Agli inizi del Novecento, nella Napoli della Belle Époque, il teatro resiste al cinematografo e Eduardo Scarpetta ne è il re.
Sul Finire dell’Ottocento, in realtà, Napoli perde il ruolo di città-capitale facendo emergere la miserabile vita di un popolo sul limen tra antichità e modernità.
Sebbene il capitalismo industriale non fosse la strada prediletta da un popolo amante del dolce clima e della magnanimità di sovrani e signori, la nuova Napoli riesce a trovare volto e voce nella figura di Felice Sciosciammocca: la maschera senza maschera di un piccolo borghese illetterato che sta lì a guardare il mondo a bocca aperta.
Eduardo Scarpetta, napoletanizzando il repertorio francese della pochade e del vaudeville, riesce a “resuscitare” il teatro popolare sostituendo con il suo Sciosciammocca, l’amata nera maschera del Pulcinella di Petito, suo maestro.
Si sentiva il bisogno di ridere da parte di un pubblico stanco di vedere maschere miserabili che “campano la giornata” costrette a reinventarsi quotidianamente per sopravvivere, preferendo attori ben vestiti specchio di una medio-borghesia che si fa sempre più strada nel tessuto sociale e soprattutto economico partenopeo con tutte le sue risibili contraddizioni.
Scarpetta-De Filippo: storia di una “tribù”
Già dalle prime inquadrature di Qui Rido Io, pellicola di Mario Martone presentata a Venezia 78 e in sala dal 9 Settembre, si percepisce la volontà del regista napoletano di rendere omaggio a Napoli e ad uno dei suoi più grandi protagonisti: Eduardo Scarpetta (Toni Servillo), facendolo conoscere non solo come grande attore e commediografo, ma anche come uomo, pater familias, descrivendo i complessi e dolorosi legami del suo nucleo familiare.
Tutti gli appartenenti alla tribù degli Scarpetta sembra che vivano in funzione di Eduardo.
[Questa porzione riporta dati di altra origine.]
Organism: Homo sapiens
Source: Enrichr library LINCS L1000 Chem Pert
Set type: genes differentially expressed after treatment with a drug or compound
Resource: https://clue.io/

Up-regulated or higher (129):
GADD45B LDOC1 GAS6 ASAH1 IL6R MAP2K5 SAT1 TPP1 CTSK SPINT2 CD7 OPTN VAT1 VDAC1 EIF2S3 CREBL2 LGALS8 KDM6B SLC25A6 THBS3 WDR45 ABLIM1 EIF4B H2AC6 RELB
CDKN1C OSBPL1A NT5E BEX3 ALDH5A1 SOX4 SPATA20 SERPINE1 PNRC1 SULT1C2 RAB9A SNHG32 RSRP1 AHNAK2 CCNG2 HEBP1 FLRT2 DOCK9 RPL31 PHYH NPEPL1 CCPG1 SFXN3 POLR1D PGLS
NR4A2 IRS2 GSN SLC35D2 YPEL5 LGALS3 ANKRD36B ORAI3 BIK MTMR11 PKD1P1 TNS3 MNT MINDY1 DUSP4 EGR3 SAMD4A NR4A3 AMDHD2 CAMLG GATAD1 PDGFC SLC16A6 MAF PIK3IP1
LTA4H TNFAIP2 KLHL24 DNAJC12 RGS10 RASSF2 IGBP1 KYNU SPAG9 CAMK2N1 PDCD4 ATP9A NPIPA1 ABCA1 BNIP3L CAST SMYD2 GOLGA8B FOSB EIF3E CCNB1IP1 ANXA4 NPC1 CSNK2A2 SMAD3
AMIGO2 HSD17B11 MAFF ZNF277 GPX4 LETMD1 ABCG1 FAM50A GPR137B KLF6 TRAPPC6A MYOF CIRBP STX1A VPS13C IMPDH2 NOP53 TSC22D3 EPAS1 MXI1 GOLGA8H QPCT UBL3 MME MAST4
FOLR1 MET PTGES SPATA7

Down-regulated or lower (207):
ANP32E, APOBEC3B, ASF1B, ASPM, ATAD2, AURKA, AURKB, BCHE, BIRC5, BLM, BRCA1, BUB1, BUB1B, C4BPA, CA2, CALR, CCNA2, CCNB2, CDC20, CDC25A, CDC45, CDC6, CDC7, CDCA3, CDCA8,
CDK1, CDK2, CDKN3, CEACAM1, CENPA, CENPE, CENPN, CENPU, CEP55, CHAF1A, CHEK1, CHEK2, CIT, CKS1B, CNN3, COL3A1, CP, CSRP2, CXCL14, DBF4, DEPDC1, DHCR24, DHFR, DLGAP5, DNA2,
DSCC1, DTL, DUT, E2F8, ECT2, EFHD1, EIF4EBP1, ESPL1, EXO1, FABP5, FANCG, FANCI, FBXO5, FEN1, FIRRM, FKBP11, FOXM1, GCLM, GGH, GINS1, GINS2, GINS3, GINS4, GOLT1B, GPR88,
GTSE1, H2AX, HAT1, HJURP, HMGB2, HMGCS1, HMMR, IGFBP5, IGHM, IGKC, IGL, IL1R2, KIF11, KIF14, KIF15, KIF18B, KIF20A, KIF23, KIF4A, KNTC1, KRT14, KRT4, KRT5, KRT6B, LBR,
LMNB1, LRRC59, LSM3, LTF, LUM, MAD2L1, MCAM, MCM10, MCM2, MCM3, MCM4, MCM5, MCM6, MCM7, MELK, MICB, MKI67, MYBL1, MYBL2, MYCBP, NCAPG, NCAPG2, NCAPH, NDC1, NDC80,
NEIL3, NEK2, NES, NUDT1, NUSAP1, OIP5, ORC6, PBK, PCLAF, PDIA3, PDIA4, PEG10, PHGDH, PIMREG, PLK1, PLK4, POLA2, POLE2, POLQ, POLR3K, PRC1, PRIM1, PRIM2, PROM1, PRPS1,
PSAT1, PYCR1, RACGAP1, RAD51, RAD51AP1, RAD51C, RAD54B, RAD54L, RFC2, RFC3, RFC4, RFC5, RNASEH2A, RPA3, RRM1, RRM2, S100A9, SAP30, SDF2L1, SEC24D, SERPINA3, SHCBP1, SKP2, SLC2A10, SMC2,
SMC4, SNRNP25, SNRPA1, SPAG5, SPC25, SPDL1, STIL, STRA13, SUV39H1, TACC3, TF, TIMELESS, TIPIN, TK1, TMEM45A, TMPO, TOP2A, TPX2, TRIP13, TSPAN13, TTK, TUBG1, TYMS, UBE2C, UCHL5,
USP1, VRK1, VTCN1, WDHD1, XBP1, YKT6, ZWINT

Gene set: LJP005 A549 24H-NVP-BEZ235-0.37
# Mef2C Synapses Relevant Neurodevelopmental GSE87202 1

Organism: Mus musculus
Source: Enrichr library RNAseq Automatic GEO Signatures Mouse
Set type: genes differentially expressed between conditions of a GEO RNA-seq study

Up-regulated or higher (250):
Ociad2, Rspo2, Pip4k2c, Ntsr2, Dcbld1, Spink8, Slc14a1, Tgfb2, Vegfd, Prss35, Prkcg, Per3, Ust, Rasal1, Tenm4, Eif1b, Mycl, Sulf1, Pwwp2b, Fibcd1, Pappa2, Cplx2, Bmp2, Gpc4, Stum,
Fosl2, Pgf, Tub, Gins2, Tmem150c, Inpp4b, Aspg, Hrk, Arhgap25, Efnb2, St8sia3, Tmem181c-ps, Kdm6b, Epha7, Oprd1, Rasgrf1, Ghsr, Nedd9, Sebox, Egfem1, Sparc, Phldb2, Arhgef25, Gse1, Tnxb,
Adamts3, Rxfp1, Spon1, Caln1, Rtn4rl2, Nptx1, Alcam, Gm34583, Ryr1, Arpc5, Neurod6, Galnt14, Pbx1, Clstn2, Gabra5, Trpc4, Tle1, Wipf3, Ttc39c, Dtx4, Ptgs2, Cabp7, Ube2g2, Bmp3, Rtl3,
Fbxo7, Slit1, Itga8, Nts, Pou3f1, Golm1, Serinc2, Ccdc80, St6galnac5, Prkd1, Fancd2, Ncald, Epn3, B3galt2, Col22a1, Onecut2, Grin3a, D930048N14Rik, Hs6st2, Cpne7, Disp3, Igsf1, Sipa1l3, Rasgrp1, Vegfc,
Lamb1, Dach1, Epha6, Mc4r, Npas2, Me1, Trpc5, Galnt16, Pcdh10, Csmd3, Ift57, Sntb2, Crim1, Ptprk, Hspa2, Plxna1, Tagap, Slc24a4, Itga11, Col5a2, Gm28437, Zfp189, Htr1b, Tyro3, Gabrb1,
Nxph4, Rab15, Dgkg, Glipr1, Wdr1, Fkbp5, Slc30a2, Nell2, Lrrn2, Itprid1, Kcne5, Mettl24, Nr3c2, Zmynd8, Vwc2l, Cd44, Klf5, Rspo3, Mef2c, Prss23, Schip1, Susd6, Trp73, Spr-ps1, Chgb,
Ephx2, Ldb2, Blnk, Slc9a4, Dkk3, St8sia2, Ccdc3, Mdga1, Rps2-ps10, Zfhx4, Chst11, Aqp4, Matn2, Stac2, Syn3, Bok, Cpne4, Penk, Gria1, Pkp2, Tmem74, Klhl3, Prkca, Jam3, Grb10,
Gpr161, Dock9, Epha3, Cbln2, Synm, Drd5, Fzd8, Rab38, Ehd3, Tesc, Traf3, Sh3bp5, Hivep3, Scn3b, Cwh43, Gm14584, Tmem232, Rhou, Syt5, Prkag2, Nnat, Prkce, Ass1, Man1a, Epb41,
Chrna5, Tunar, Lrp1b, Nt5c3, Col6a3, Hyls1, Snta1, Nr4a3, Palmd, Fam124a, Unc13c, Ctsc, Pcdh17, Ksr1, Mctp1, Tnn, Cdh9, Zfp37, Wnt7b, Slc9a2, Smim45, Cdkl4, Col6a5, Tmsb4x, Drd1,
Epha5, Fgf10, Cbln1, Ptpru, Cntnap4, Zfp385b, Grm1, Htr1a, Sox8, Tsc22d1, Nos1, Tdo2, Islr2, Cfap100, Rabgap1l, Prss12, Gm28661, Arhgef28, Chrm2, Deptor, Fbn2, Rasl10a, Orai2, Gfap, Aldh1a7

Down-regulated or lower (250):
Tnfrsf11a, Sun2, AI593442, Mgat5b, B3glct, Sec16b, Magi1, Vldlr, Pacsin3, Glp2r, Wls, Pacsin2, C1ra, Tspan33, Igfn1, Negr1, Map3k5, Osbp2, Man1a2, Chrdl1, C130074G19Rik, Rassf3, Slc9a5, Pak5, Tspan9,
Gm3029, Zbtb34, Mical3, Gcnt4, Rims3, Dpp10, Tmem145, Pdp1, Pak6, Rnf145, Lamp5, Nell1, Hrh2, Susd5, Fhod3, Arnt2, Lemd1, Ptgr3, Samd3, Tcap, Emx1, Wnt2b, Rcan2, Spats2l, Pip5k1b,
Ccdc136, Mdfic2, Lrp12, Itgav, Col15a1, Crhr1, Ddit4l, Igfbp4, Mb21d2, Chn2, Rnf144b, Brinp3, Ppfibp1, Vstm2l, Gpr12, Ca4, Sestd1, Emb, Atad2, Plcxd2, Sun1, Cntn6, Rasgrf2, Foxp1, Fcho1,
Herc6, Pde8b, Elmo1, Fgf12, Rnd1, Nlgn1, Hkdc1, Adarb1, Lrrc8c, Cpne5, Ptgfrn, Efhd2, Rragd, Xirp2, Scube1, Boc, Hgf, Met, Nol4, Whrn, Rasgef1b, Klhdc8a, Hr, Zdhhc8, Exph5, Rnf152,
Myo16, Tspan11, Kcnab3, Zfp941, Scn4b, Foxo3, Slit2, Luzp2, Rasgef1c, Aqp11, Kctd15, Tmem215, Spag5, Mybpc3, Pvalb, 1110002E22Rik, Mpp3, Dnajc21, Trhde, Diaph2, Rreb1, Stxbp6, Golt1a, C2cd4c, Kcnh5,
Inf2, Cux1, Nxf7, BC030499, Rora, Trpc3, Atp1a1, Nhsl3, Prkg2, Arhgap42, Phf21b, Efna5, Plk5, Net1, Rorb, Tle6, Vwa5b1, Rnf144a, Cpne9, Cckbr, Usp43, Rgs6, Ntng1, Klf6, Mat2b,
Tmem132d, Rps6ka3, Npnt, Coch, Cartpt, Doc2a, Adam33, Syt2, Kcnk4, Flrt1, Stard8, Afap1l1, Nrxn3, Ppm1l, Stx1a, Cds1, Plaat1, Gpr83, Rflnb, H2-M5, Thsd7a, Trhr2, Tshz1, Wnt9a, Ptpn3,
Parp8, Proser2, Gabrd, Csmd2, Dkkl1, Cdh6, Mark1, Mylk3, Sowahb, Lifr, Peg10, Septin11, Tafa2, Rims2, Kcnh1, Myo1b, Hrh3, Htr7, Ankrd6, Nyap2, Gm28040, Cntnap5a, Nrsn1, Tmem44, Cux2,
Nrg1, 6430571L13Rik, Camk4, Pcdh20, Rilpl1, Plch2, Etnk2, Tafa1, Pamr1, Col26a1, Cyp4x1, Ildr2, Pcdhac1, Pak1, Dcx, H2-T13, Lama4, Hs2st1, Rgs4, Gda, Dcbld2, Zbtb7c, Pdzrn3, Dact2, Sipa1l2,
Scnn1a, Plcb4, Lypd1, Siae, Chrm3, Rspo1, Hrh1, Trim66, Ttl, Kcnh4, Barx2, Kcnq3, Dtl, Tnfrsf19, Olfm2, Spsb3, Osbpl5, Slc13a5, Frzb, Glt8d2, Unc5d, Klhl23, Extl3, Prmt8

Study: GSE87202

Una presenza ingombrante e carismatica, perno del fragile equilibrio di una singolare famiglia composta da mogli, madri, amanti, figli legittimi e illegittimi dove regna l’ipocrisia e l’amoralità.
Il controverso legame con i figli è proprio uno dei temi attorno al quale ruota lo spaccato di vita ripreso da Martone e che ha il suo exploit nella scena delle prove di Miseria e Nobiltà: sul palcoscenico viene messo in scena il dramma di un’intera famiglia e di una paternità negata ai figli e a se stesso.
In poche inquadrature il regista fa percepire allo spettatore il dolore di figli che non conoscono l’amore per il sangue, ma solo quello per il teatro, per il palco, il quale diventerà la loro più grande eredità.
Il teatro diventa l’unico legame della tribù. Un legame più forte di quello del sangue, un passaggio di testimone verso la libertà, come dirà il giovanissimo Eduardo De Filippo (Alessandro Manna) al fratello Peppino (Salvatore Battista).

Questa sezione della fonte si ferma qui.